Noël ne lui inspirait aucun sentiment positif comme la majorité de ses camarades, il n'était synonyme que de repas long et ennuyeux. Certes, elle recevait généralement de nouveaux patins dans la gamme supérieure, mais elle ne connaissait pas l'esprit de fête que lui rabâchait systématiquement son partenaire. Il la força à esquisser un sourire en étirant ses deux zygomatiques avec ses pouces et lui ébouriffa ses cheveux blonds impeccablement tressés en deux nattes égales.

– Juste le temps du spectacle, après, tu pourras redevenir la peste que tu es, ça ne me posera pas de souci, quémanda le brun, avec une tête risible. Mais pense aux enfants.

Faussement offusquée par cette désignation, elle mit volontairement ses mains sur ses hanches, pour rendre son personnage plus crédible. Céleste leva les yeux au ciel et lui concéda du bout des lèvres une promesse de sourire durant leur performance. Enthousiaste, son ami se précipita vers elle pour la faire tournoyer dans le vide, comme la joie d'un enfant face à ses cadeaux de Noël au pied du sapin. Néanmoins, devant le regard noir qu'elle lui servit, dépourvu de pitié, il la reposa prudemment et elle éclata franchement de rire.

– Les journalistes seront ravis de savoir que tu es pire que Leni, s'amusa-t-elle, toujours hilare.
– Et que tu es hermétique à toutes sortes de fêtes, même ton anniversaire ne te satisfait pas, dénonça le garçon en échange, le regard pétillant.

A cette cruelle vérité, la jeune fille se calma aussitôt et se referma sur elle-même. La plaisanterie avait atteint ses oreilles mais avait été déformée par cette énième différence avec les autres adolescents de son âge. L'émerveillement éprouvé par son partenaire lui était inconnu, les fêtes de fin d'année ne l'avaient jamais enchanté. Ses parents n'avaient jamais conçu ses fêtes comme festives et le lendemain du réveillon de Noël n'avait jamais été férié pour elle. La patinoire l'attendait sagement dès sept heures du matin. Elle aurait sincèrement aimé connaître l'engouement que tout le monde ressentait à l'approche de Noël, savouré un réveillon et partagé des souvenirs avec sa famille, mais tout était toujours différent. Un membre de l'équipe audiovisuelle les prévint qu'ils entraient sur la glace dans moins de dix minutes et elle jeta un regard discret à Conrad. Ce dernier, malgré le précédent avertissement, s'était à nouveau approché d'elle et la serrait timidement dans ses bras. Elle ne broncha pas et accepta l'étreinte : après tout, les festivités différaient selon chaque famille. Et elle avait trouvé la sienne à la patinoire.

– Maintenant, tu me mets au placard tout ce qui est mauvais pour toi, et tu ne penses qu'à notre prestation. Celle où tous les gens se lèveront pour nous acclamer.

Cet élan de confiance ne lui ressemblait pas et elle tourna subitement la tête pour comprendre. Il avait simplement écouté ses propres conseils et effacé toute trace d'angoisse et de peur extérieure. Il se focalisait sur lui-même.

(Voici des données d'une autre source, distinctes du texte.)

MetaCyc:tetrahydrofolate biosynthesis II in an organism or community that the file does not name
Subsystem of Model Exported from COBRA Toolbox (emilpaulitz/PCM), a genome-scale metabolic model of an organism or community that the file does not name. It holds 5 reactions and 11 genes.

reaction | equation | compartment | EC | gene rule | PMID
R04638: 7,8-dihydroneopterin 3'-triphosphate diphosphohydrolase | H2O, water + 7,8-Dihydroneopterin 3'-triphosphate => Diphosphate, Pyrophosphate + 3 H+, proton + Dihydroneopterin phosphate | chloroplast | 3.6.1.67 | Potri.008G114300 or Potri.008G114400 or Potri.010G131700 | -
R01716: chorismate:L-glutamine aminotransferase; 2.6.1.85 | Glutamine + H+, proton + Chorismate => Glutamate + 4-Amino-4-deoxychorismate | chloroplast | 2.6.1.85 | - | -
R05553: 4-amino-4-deoxychorismate pyruvate-lyase; 4.1.3.38 | 4-Amino-4-deoxychorismate => Pyruvate + H+, proton + 4-Aminobenzoate; p-ABA | chloroplast | 4.1.3.38 | (At1g24807 and At2g29690 and At3g55870 and (lcl_NC_062968.1_prot_XP_047976789.1_1849 or lcl_NC_062968.1_prot_XP_047983345.1_894)) or (lcl_NC_062968.1_prot_XP_047976789.1_1849 and At2g29690 and At3g55870 and (lcl_NC_062968.1_prot_XP_047976789.1_1849 or lcl_NC_062968.1_prot_XP_047983345.1_894)) or (At1g25220 and At2g29690 and At3g55870 and (lcl_NC_062968.1_prot_XP_047976789.1_1849 or lcl_NC_062968.1_prot_XP_047983345.1_894)) or (At1g24807 and At2g29690 and At5g05730 and (lcl_NC_062968.1_prot_XP_047976789.1_1849 or lcl_NC_062968.1_prot_XP_047983345.1_894)) or (lcl_NC_062968.1_prot_XP_047976789.1_1849 and At2g29690 and At5g05730 and (lcl_NC_062968.1_prot_XP_047976789.1_1849 or lcl_NC_062968.1_prot_XP_047983345.1_894)) or (At1g25220 and At2g29690 and At5g05730 and (lcl_NC_062968.1_prot_XP_047976789.1_1849 or lcl_NC_062968.1_prot_XP_047983345.1_894)) | -
R03067: (7,8-dihydropterin-6-yl)methyl diphosphate:4-aminobenzoate 2-amino-4-hydroxy-7,8-dihydropteridine-6-methenyltransferase | 4-Aminobenzoate; p-ABA + 6-Hydroxymethyl-7,8-dihydropterin diphosphate => Diphosphate, Pyrophosphate + 3 H+, proton + Dihydropteroate | chloroplast | 2.5.1.15 | - | -
R03504: 7,8-dihydroneopterin glycolaldehyde-lyase [6-(hydroxymethyl)-7,8-dihydropterin-forming] | 7,8-Dihydroneopterin => 6-(Hydroxymethyl)-7,8-dihydropterin + Glycolaldehyde | chloroplast | 4.1.2.25 | Potri.016G067200 | -
Cell Envelope Biosynthesis in an organism or community that the file does not name
Subsystem of iCTH667 (maranasgroup/iCTH669), a genome-scale metabolic model of an organism or community that the file does not name. It holds 46 reactions and 33 genes.
The model file names no subsystems; reactions are grouped by the subsystem or pathway that their identifiers have in BiGG, VMH, KEGG or MetaCyc.

reaction | equation | compartment | EC | gene rule | PMID
UDP-N-acetylglucosamine 2-epimerase | UDP N acetylglucosamine c -> UDP N acetyl D mannosamine c | cytosol | 5.1.3.14 | CLO1313_RS00970_CDS_1 [CLO1313_RS00970] or CLO1313_RS01165_CDS_1 [CLO1313_RS01165] | -
UDP-N-acetylglucosamine 1-carboxyvinyltransferase | Phosphoenolpyruvate_c + UDP N acetylglucosamine c -> Phosphate_c + UDP N acetylglucosamine enolpyruvate c | cytosol | 2.5.1.7 | CLO1313_RS01040_CDS_1 [CLO1313_RS01040] or CLO1313_RS15190_CDS_1 [CLO1313_RS15190] or CLO1313_RS06315_CDS_1 [CLO1313_RS06315] | -
UDP-N-acetylenolpyruvoylglucosamine reductase | H plus c + NADPH_c + UDP N acetylglucosamine enolpyruvate c -> NADP_c + UDP MurNAc c | cytosol | 1.1.1.158 | CLO1313_RS10735_CDS_1 [CLO1313_RS10735] | -
3-oxoacyl-[acyl-carrier-protein] reductase (n-C4:0) | R 3 Hydroxybutanoyl acyl carrier protein c + NADP_c <-> Acetoacetyl ACP c + H plus c + NADPH_c | cytosol | 1.1.1.100, 2.3.1.85, 2.3.1.86 | CLO1313_RS06515_CDS_1 [CLO1313_RS06515] or CLO1313_RS11540_CDS_1 [CLO1313_RS11540] | -
CDP 4 dehydro 6 deoxyglucose reductase | CDP 4 dehydro 6 deoxy D glucose c + H plus c + NADH_c -> CDP 4 dehydro 3 6 dideoxy D glucose c + H2O_c + NAD_c | cytosol | 1.17.1.1 | CLO1313_RS00755_CDS_1 [CLO1313_RS00755] | -
3-hydroxyacyl-[acyl-carrier-protein] dehydratase (n-C10:0) | R 3 Hydroxydecanoyl acyl carrier protein c <-> H2O_c + 2E Decenoyl acp c | cytosol | 2.3.1.85, 2.3.1.86, 4.2.1.59, 4.2.1.60 | CLO1313_RS01090_CDS_1 [CLO1313_RS01090] | -
3-hydroxyacyl-[acyl-carrier-protein] dehydratase (n-C8:0) | R 3 Hydroxyoctanoyl acyl carrier protein c + H plus c <-> H2O_c + 2E Octenoyl acp c | cytosol | 2.3.1.85, 2.3.1.86, 4.2.1.58, 4.2.1.59 | CLO1313_RS01090_CDS_1 [CLO1313_RS01090] | -
3-hydroxyacyl-[acyl-carrier-protein] dehydratase (n-C16:0) | R 3 hydroxypalmitoyl acyl carrierprotein c <-> H2O_c + 2E Hexadecenoyl acp c | cytosol | 2.3.1.85, 2.3.1.86, 4.2.1.61 | CLO1313_RS01090_CDS_1 [CLO1313_RS01090] | -
3-hydroxyacyl-[acyl-carrier-protein] dehydratase (n-C14:0) | HMA_c <-> H2O_c + 2E Tetradecenoyl acp c | cytosol | 2.3.1.85, 2.3.1.86, 4.2.1.61 | CLO1313_RS01090_CDS_1 [CLO1313_RS01090] | -
3-hydroxyacyl-[acyl-carrier-protein] dehydratase (n-C6:0) | D 3 Hydroxyhexanoyl acp c <-> H2O_c + 2E Hexenoyl acp c | cytosol | 2.3.1.85, 2.3.1.86, 4.2.1.58 | CLO1313_RS01090_CDS_1 [CLO1313_RS01090] | -
3-hydroxyacyl-[acyl-carrier-protein] dehydratase (n-C12:0) | D 3 Hydroxydodecanoyl acp c <-> H2O_c + 2E Dodecenoyl acp c | cytosol | 2.3.1.85, 2.3.1.86, 4.2.1.58, 4.2.1.60 | CLO1313_RS01090_CDS_1 [CLO1313_RS01090] | -
3-hydroxyacyl-[acyl-carrier-protein] dehydratase (n-C18:0) | R 3 Hydroxyoctadecanoyl acyl carrierprotein c <-> H2O_c + trans octadec 2 enoyl acyl carrier protein c | cytosol | 4.2.1.-, 4.2.1.59, 4.2.1.134 | CLO1313_RS01090_CDS_1 [CLO1313_RS01090] | -
UDPglucose 6-dehydrogenase | H2O_c + 2 NAD_c + UDP glucose c -> 3 H plus c + 2 NADH_c + UDPglucuronate_c | cytosol | 1.1.1.22 | CLO1313_RS04615_CDS_1 [CLO1313_RS04615] | -
Enoyl-[acyl-carrier-protein] reductase (NADH) (n-C4:0 | Butyryl ACP c + NAD_c <-> But 2 enoyl acyl carrier protein c + H plus c + NADH_c | cytosol | 1.3.1.9, 2.3.1.86 | CLO1313_RS03725_CDS_1 [CLO1313_RS03725] | -
3-oxoacyl-[acyl-carrier-protein] reductase (n-C10:0) | R 3 Hydroxydecanoyl acyl carrier protein c + NADP_c <-> 3 oxodecanoyl acp c + H plus c + NADPH_c | cytosol | 1.1.1.100, 2.3.1.85, 2.3.1.86 | CLO1313_RS06515_CDS_1 [CLO1313_RS06515] or CLO1313_RS11540_CDS_1 [CLO1313_RS11540] | -
3-oxoacyl-[acyl-carrier-protein] reductase (n-C8:0) | R 3 Hydroxyoctanoyl acyl carrier protein c + NADP_c <-> 3 oxooctanoyl acp c + H plus c + NADPH_c | cytosol | 1.1.1.100, 2.3.1.85, 2.3.1.86 | CLO1313_RS06515_CDS_1 [CLO1313_RS06515] or CLO1313_RS11540_CDS_1 [CLO1313_RS11540] | -
3-oxoacyl-[acyl-carrier-protein] reductase (n-C16:0) | R 3 hydroxypalmitoyl acyl carrierprotein c + NADP_c <-> 3 oxohexadecanoyl acp c + H plus c + NADPH_c | cytosol | 1.1.1.100, 2.3.1.85, 2.3.1.86 | CLO1313_RS06515_CDS_1 [CLO1313_RS06515] or CLO1313_RS11540_CDS_1 [CLO1313_RS11540] | -
3-oxoacyl-[acyl-carrier-protein] reductase (n-C14:0) | HMA_c + NADP_c <-> 3 oxotetradecanoyl acp c + H plus c + NADPH_c | cytosol | 1.1.1.100, 2.3.1.85, 2.3.1.86 | CLO1313_RS06515_CDS_1 [CLO1313_RS06515] or CLO1313_RS11540_CDS_1 [CLO1313_RS11540] | -
Enoyl-[acyl-carrier-protein] reductase (NADH) (n-C12:0) | Dodecanoyl ACP c + NAD_c <-> H plus c + NADH_c + 2E Dodecenoyl acp c | cytosol | 1.3.1.9, 2.3.1.86 | CLO1313_RS03725_CDS_1 [CLO1313_RS03725] | -
3-oxoacyl-[acyl-carrier-protein] synthase (n-C14:0) | Dodecanoyl ACP c + H plus c + Malonyl acyl carrierprotein c -> 3 oxotetradecanoyl acp c + ACP + CO2_c | cytosol | 2.3.1.41, 2.3.1.85, 2.3.1.86, 2.3.1.179 | CLO1313_RS06525_CDS_1 [CLO1313_RS06525] or CLO1313_RS10625_CDS_1 [CLO1313_RS10625] or CLO1313_RS06505_CDS_1 [CLO1313_RS06505] or CLO1313_RS10640_CDS_1 [CLO1313_RS10640] or CLO1313_RS10650_CDS_1 [CLO1313_RS10650] | -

– Et puis, qui ne craquerait pour ton sublime costume feu de camp ?
– Eh ! Je suis un foyer qui réchauffe les cœurs pour Noël.
– Baratin, c'est pas toi ça. Bon, je crois qu'Aubray va nous faire une syncope si on se dépêche pas. Et entre-nous, il est parfois inefficace, mais j'aimerai mieux que tout le monde soit de bonne humeur pour la représentation de Noël, lui confia Conrad, en gloussant.

Elle acquiesça, avec un petit sourire, et le suivit dans le dédale de couloirs qui n'en finissait plus. Les licenciés croisés lui offrirent des regards étonnés, et d'autres plus moqueurs, leurs costumes avaient été expressément choisis comme minimalistes et enfantins. La magie de Noël passait plutôt par un chant typique et leur chorégraphie que par la tenue volontairement simple. Le directeur les informa des derniers changements – une tribune entière avait été réservée pour les journalistes – et leur conseilla de prendre du plaisir, ces shows de Noël étaient certes l'occasion de démontrer leur aisance artistique mais n'étaient pas le but premier : ils rassemblaient toutes les générations et toutes les disciplines étaient représentées au travers de ce gala.

Ses pieds se laissèrent glisser naturellement sur la glace et elle ne réprima pas son sourire : l'ambiance de Noël l'avait contaminé, elle n'avait pas besoin de se forcer.

Céleste jeta un dernier regard sur ses doigts entrelacés avec ceux de son partenaire et s'agenouilla contre la glace brûlante. Les yeux fermement ancrés sur la famille de Conrad, installée au premier rang, elle fit le vide dans son cerveau empli et inspira. Puis les premières notes de All I want for Christmas is you, véritable hymne de Noël, s'imposèrent dans le brouhaha ambiant. Ce dernier s'était généré suite à l'attente entre le précédent couple et le sien, mais la reconnaissance de la mélodie planétaire avait atténué le bruit. Ses mains tremblaient et sa respiration était entrecoupée de montées de crise d'angoisse, mais elle se sentait parfaitement à sa place. Le sujet lui convenait, à défaut d'être son programme favori. Elle interprétait le rôle d'une jeune femme complètement dévouée à son mari, alors engagé dans l'armée, qui avait obtenu une permission pour célébrer Noël avec elle. Le couple battait de l'aile, mais la fin était synonyme d'espoir dans cette période festive.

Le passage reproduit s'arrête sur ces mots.